84. Dr Brunet joined the Bureau shortly before the applicant. He had occupied senior positions within similar organisations in other countries and had moved to Australia to take up the position he occupied. While he agreed he approved the applicant’s overseas travel plan in advance, including the PTO and annual leave, he refused to accept any responsibility for the approval not complying with usual requirements. The Court accepts the applicant’s recall of a conversation in July 2019 where Dr Brunet said to the applicant “Don’t show me the rules, - you need to learn. I do not have time to read the documentation that I am approving. I have to trust my people, you and others, that you will not do the wrong thing”. The Court formed the view that Dr Brunet was not prepared to accept any personal responsibility for any matters involving the applicant where it may have negatively impacted upon his position within the Bureau. It was clear that Dr Brunet would defer in his view on any matter to that of Dr Johnson, even where he may have disagreed with that view. His Affidavit evidence needs to be carefully scrutinised and compared to the contemporary records before being relied upon....
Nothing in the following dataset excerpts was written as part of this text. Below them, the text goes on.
One subsystem of Path2Models BMID000000141691, a genome-scale metabolic model of Rickettsia peacockii (strain Rustic): 1 reaction and 1 gene.
The model assigns no subsystems; reactions are grouped by the KEGG pathway of their KEGG reaction. Arrows are two-way because the pipeline did not curate directions.

1. dTDP-6-deoxy-L-talose:NADP+ 4-oxidoreductase, EC 1.1.1.133, 1.1.1.134
   H(+) + dTDP-4-dehydro-6-deoxy-L-mannose(2-) + NADPH ⇌ NADP(+) + dTDP-6-deoxy-beta-L-mannose  (intracellular)
   Genes: RPR_07025
   KEGG R02776, R02777

Subsystem: Polyketide sugar unit biosynthesis
# Protein export - Candidatus Endoriftia persephonae
KEGG pathway eps03060
Organism: Candidatus Endoriftia persephonae (Prokaryotes > Bacteria > other Gammaproteobacteria > Endoriftia)
Only part of this genome's gene assignments is listed here.
Class: Genetic Information Processing > Folding, sorting and degradation

[Genes]
- ffs (L0Y14_08690): signal recognition particle 4.5S RNA [K01983]
- secA (L0Y14_04285): preprotein translocase subunit SecA [K03070; EC 7.4.2.8]
- secB (L0Y14_00205): preprotein translocase subunit SecB [K03071]
- secD (L0Y14_13030): preprotein translocase subunit SecD [K03072]
- secE (L0Y14_01705): preprotein translocase subunit SecE [K03073]
- secF (L0Y14_13025): preprotein translocase subunit SecF [K03074]
- secG (L0Y14_04990): preprotein translocase subunit SecG [K03075]
- secY (L0Y14_01870): preprotein translocase subunit SecY [K03076]
- lepB (L0Y14_08045): signal peptidase I [K03100; EC 3.4.21.89]
- lspA (L0Y14_02095): signal peptidase II [K03101; EC 3.4.23.36]
- ffh (L0Y14_02570): signal recognition particle subunit SRP54 [K03106; EC 3.6.5.4]
- ftsY (L0Y14_02185): fused signal recognition particle receptor [K03110]
- tatA (L0Y14_11705): sec-independent protein translocase protein TatA [K03116]
- tatB (L0Y14_11700): sec-independent protein translocase protein TatB [K03117]
- tatC (L0Y14_11695): sec-independent protein translocase protein TatC [K03118]
- yajC (L0Y14_13035): preprotein translocase subunit YajC [K03210]
- yidC (L0Y14_16325): YidC/Oxa1 family membrane protein insertase [K03217]
One subsystem of EMBL GEMs Thalassospira lucentensis MCCC 1A00383 DSM 14000, a genome-scale metabolic model of Thalassospira lucentensis MCCC 1A00383 DSM 14000: 4 reactions and 5 genes.
The model file names no subsystems; reactions are grouped by the subsystem or pathway that their identifiers have in BiGG, VMH, KEGG or MetaCyc.

1. Adenylate kinase (Inorganic triphosphate), EC 2.7.4.3
   AMP + Inorganic triphosphate ⇌ ADP + Diphosphate  (cytosol)
   Genes: WP_022734166.1

2. CMP deaminase, EC 3.5.4.12
   CMP + H+ + H2O → Ammonium + UMP  (cytosol)
   Genes: WP_022730469.1

3. CTP synthase  NH3, EC 6.3.4.2
   ATP + Ammonium + UTP → ADP + CTP + 2 H+ + Phosphate  (cytosol)
   Genes: WP_022732343.1 or WP_022733040.1

4. 5-Methylcytosine aminohydrolase, EC 3.5.4.1
   H+ + H2O + 5-Methylcytosine ⇌ Ammonium + Thymine  (cytosol)
   Genes: WP_022734120.1

Genes: WP_022734166.1, WP_022730469.1, WP_022732343.1, WP_022733040.1, WP_022734120.1

Subsystem: Nucleotide Metabolism
MapMan bin: Photosynthesis > photophosphorylation > chlororespiration > NADH dehydrogenase-like (NDH) complex > subcomplex B > component PnsB1/NDF1
Species: Gossypium hirsutum
Database: MapMan bin assignment (PLAZA 5.0)
Identifier: 1.1.8.1.3.1
Parent terms: is a Photosynthesis > photophosphorylation > chlororespiration > NADH dehydrogenase-like (NDH) complex > subcomplex B

Genes assigned to this bin (2):
- Gohir.A05G119300
- Gohir.D05G120300
Fructose and mannose metabolism - Gilvimarinus sp. DA14
KEGG pathway gil00051
Organism: Gilvimarinus sp. DA14 (Prokaryotes > Bacteria > other Gammaproteobacteria > Gilvimarinus)
Only part of this genome's gene assignments is listed here.
Class: Metabolism > Carbohydrate metabolism

[GDP-Man biosynthesis, Fru-6P => GDP-Man (module M01000, complete in this genome)]
1. D-Fructose 6-phosphate <=> D-Mannose 6-phosphate. D-Mannose 6-phosphate <=> D-Fructose 6-phosphate (R00772, EC 5.3.1.8). Catalysed by mannose-1-phosphate guanylyltransferase / mannose-6-phosphate isomerase: NHM04_02815.
2. D-Mannose 6-phosphate <=> D-Mannose 1-phosphate (R01818, EC 5.4.2.8). Catalysed by phosphomannomutase: NHM04_02850; phosphomannomutase / phosphoglucomutase: NHM04_12160.
3. D-Mannose 1-phosphate => GDP-mannose. GTP + D-Mannose 1-phosphate <=> Diphosphate + GDP-mannose (R00885, EC 2.7.7.13). Catalysed by mannose-1-phosphate guanylyltransferase / mannose-6-phosphate isomerase: NHM04_02815.

[Further reactions]
* GDP-mannose => GDP-4-dehydro-6-deoxy-D-mannose. GDP-mannose <=> GDP-4-dehydro-6-deoxy-D-mannose + H2O (R00888, EC 4.2.1.47). Catalysed by GDPmannose 4,6-dehydratase: gmd (NHM04_13895).
* D-Fructose => D-Fructose 6-phosphate. ATP + D-Fructose <=> ADP + D-Fructose 6-phosphate (R00760, EC 2.7.1.4). Catalysed by fructokinase: NHM04_08085.
* D-Fructose 6-phosphate => D-Fructose 1,6-bisphosphate. ATP + D-Fructose 6-phosphate <=> ADP + D-Fructose 1,6-bisphosphate (R00756, EC 2.7.1.11). Catalysed by ATP-dependent phosphofructokinase / diphosphate-dependent phosphofructokinase: NHM04_00960.
* D-Fructose 1,6-bisphosphate => D-Fructose 6-phosphate. D-Fructose 1,6-bisphosphate + H2O <=> D-Fructose 6-phosphate + Orthophosphate (R00762, EC 3.1.3.11). Catalysed by fructose-1,6-bisphosphatase I: NHM04_15840; fructose-1,6-bisphosphatase III: NHM04_04280.
* D-Fructose 6-phosphate <=> D-Fructose 1,6-bisphosphate. Diphosphate + D-Fructose 6-phosphate <=> Orthophosphate + D-Fructose 1,6-bisphosphate (R00764, EC 2.7.1.90). Catalysed by ATP-dependent phosphofructokinase / diphosphate-dependent phosphofructokinase: NHM04_00960.
* D-Fructose 1,6-bisphosphate <=> D-Glyceraldehyde 3-phosphate. D-Fructose 1,6-bisphosphate <=> Glycerone phosphate + D-Glyceraldehyde 3-phosphate (R01068, EC 4.1.2.13). Catalysed by fructose-bisphosphate aldolase, class II: fbaA (NHM04_04285); fructose-bisphosphate aldolase, class I: NHM04_00955, NHM04_01115.
* D-Glyceraldehyde 3-phosphate <=> Glycerone phosphate (R01015, EC 5.3.1.1). Catalysed by triosephosphate isomerase (TIM): tpiA (NHM04_14760), tpiA (NHM04_15835).
* D-Fructose 1-phosphate <=> Glycerone phosphate + D-Glyceraldehyde (R02568, EC 4.1.2.13). Catalysed by fructose-bisphosphate aldolase, class II: fbaA; fructose-bisphosphate aldolase, class I: NHM04_00955, NHM04_01115.
* GDP-mannose => GDP-D-mannuronate. GDP-mannose + H2O + 2 NAD+ <=> GDP-D-mannuronate + 2 NADH + 2 H+ (R00880, EC 1.1.1.132). Catalysed by GDP-mannose 6-dehydrogenase: NHM04_15470.
* GDP-D-mannuronate => (beta-D-Mannuronate)n. GDP-D-mannuronate + (beta-D-Mannuronate)n <=> (beta-D-Mannuronate)n + GDP (R08692, EC 2.4.1.33). Catalysed by mannuronan synthase: NHM04_15480.
* 1,4-beta-D-Mannan => D-Mannose. 1,4-beta-D-Mannan + (n-1) H2O <=> n D-Mannose (R01332, EC 3.2.1.78). Catalysed by mannan endo-1,4-beta-mannosidase: NHM04_07325, NHM04_09985; mannan endo-1,4-beta-mannosidase: NHM04_09035.
* L-Rhamnose <=> L-Rhamnulose (R02437, EC 5.3.1.14). Catalysed by L-rhamnose isomerase / sugar isomerase: rhaI (NHM04_01010).
* alpha-D-Glucose <=> D-Fructose (R00878, EC 5.3.1.5). Catalysed by xylose isomerase: xylA (NHM04_09515).
* L-Fuconate => 2-Dehydro-3-deoxy-L-fuconate. L-Fuconate <=> 2-Dehydro-3-deoxy-L-fuconate + H2O (R03688, EC 4.2.1.68). Catalysed by L-fuconate dehydratase: NHM04_15065.

[Modules complete in this genome]
* GDP-Man biosynthesis, Fru-6P => GDP-Man (M01000)
Aromatic Compounds Degradation, B Ketoadipate pathway in Bartonella henselae str Houston 1
Subsystem of EMBL GEMs Bartonella henselae str Houston 1, a genome-scale metabolic model of Bartonella henselae str Houston 1. It holds 5 reactions.
The model file names no subsystems; reactions are grouped by the subsystem or pathway that their identifiers have in BiGG, VMH, KEGG or MetaCyc.

1. 4 hydroxybenzoate NADPHoxygen oxidoreductase  3 hydroxylating (4HBHYOX), EC 1.14.13.33
   4-Hydroxybenzoate + H+ + NADPH + O2 => H2O + NADP+ + 3,4-Dihydroxybenzoate  (cytosol)

2. Protocatechuate 3 4 dioxygenase (PCADYOX), EC 1.13.11.3
   O2 + 3,4-Dihydroxybenzoate => 2 H+ + Cis,cis-Butadiene-1,2,4-tricarboxylate  (cytosol)

3. MUCCY kt (MUCCY_kt), EC 5.5.1.2
   H+ + Cis,cis-Butadiene-1,2,4-tricarboxylate => 4-Carboxymuconolactone  (cytosol)

4. 4CMLCL kt (4CMLCL_kt), EC 4.1.1.44
   H+ + 4-Carboxymuconolactone => CO2 + 5-Oxo-4,5-dihydrofuran-2-acetate  (cytosol)

5. 3-oxoadipate enol-lactone hydrolase (OXOAEL), EC 3.1.1.24
   H2O + 5-Oxo-4,5-dihydrofuran-2-acetate => H+ + 3-Oxoadipate  (cytosol)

89. Dr Johnson gave both Affidavit and oral evidence and was cross examined for some time. The Court formed a view that he had significant reservations in relation to the applicant, in that she did not come from the scientific background and that she took “strong positions” whereas in his view, the applicant should have backed off and listened. Dr Brunet described these actions as embarrassing to Dr Johnson (Court Book 175). The Court formed the view that Dr Johnson managed the Bureau using a close and detailed management style, in which his views were final, and not subject to any challenge. The fact that the applicant pushed back, seeking examples and justifications for positions, in the Court’s view, would have been a matter that would have exacerbated Dr Johnson’s negative views of the applicant....
91. Dr [Peter] Stone’s evidence is dealt with further on in this judgment. The Court found his evidence unsatisfactory and not credible or reliable. He sought to explain away issues with his evidence. His explanations were unconvincing. The lack of credibility of Dr Stone’s evidence however not only impacts upon his evidence. It impacts on the entire narrative being put forward by the Bureau. It invites negative findings as to the whole of the narrative, despite the evidence of other witnesses."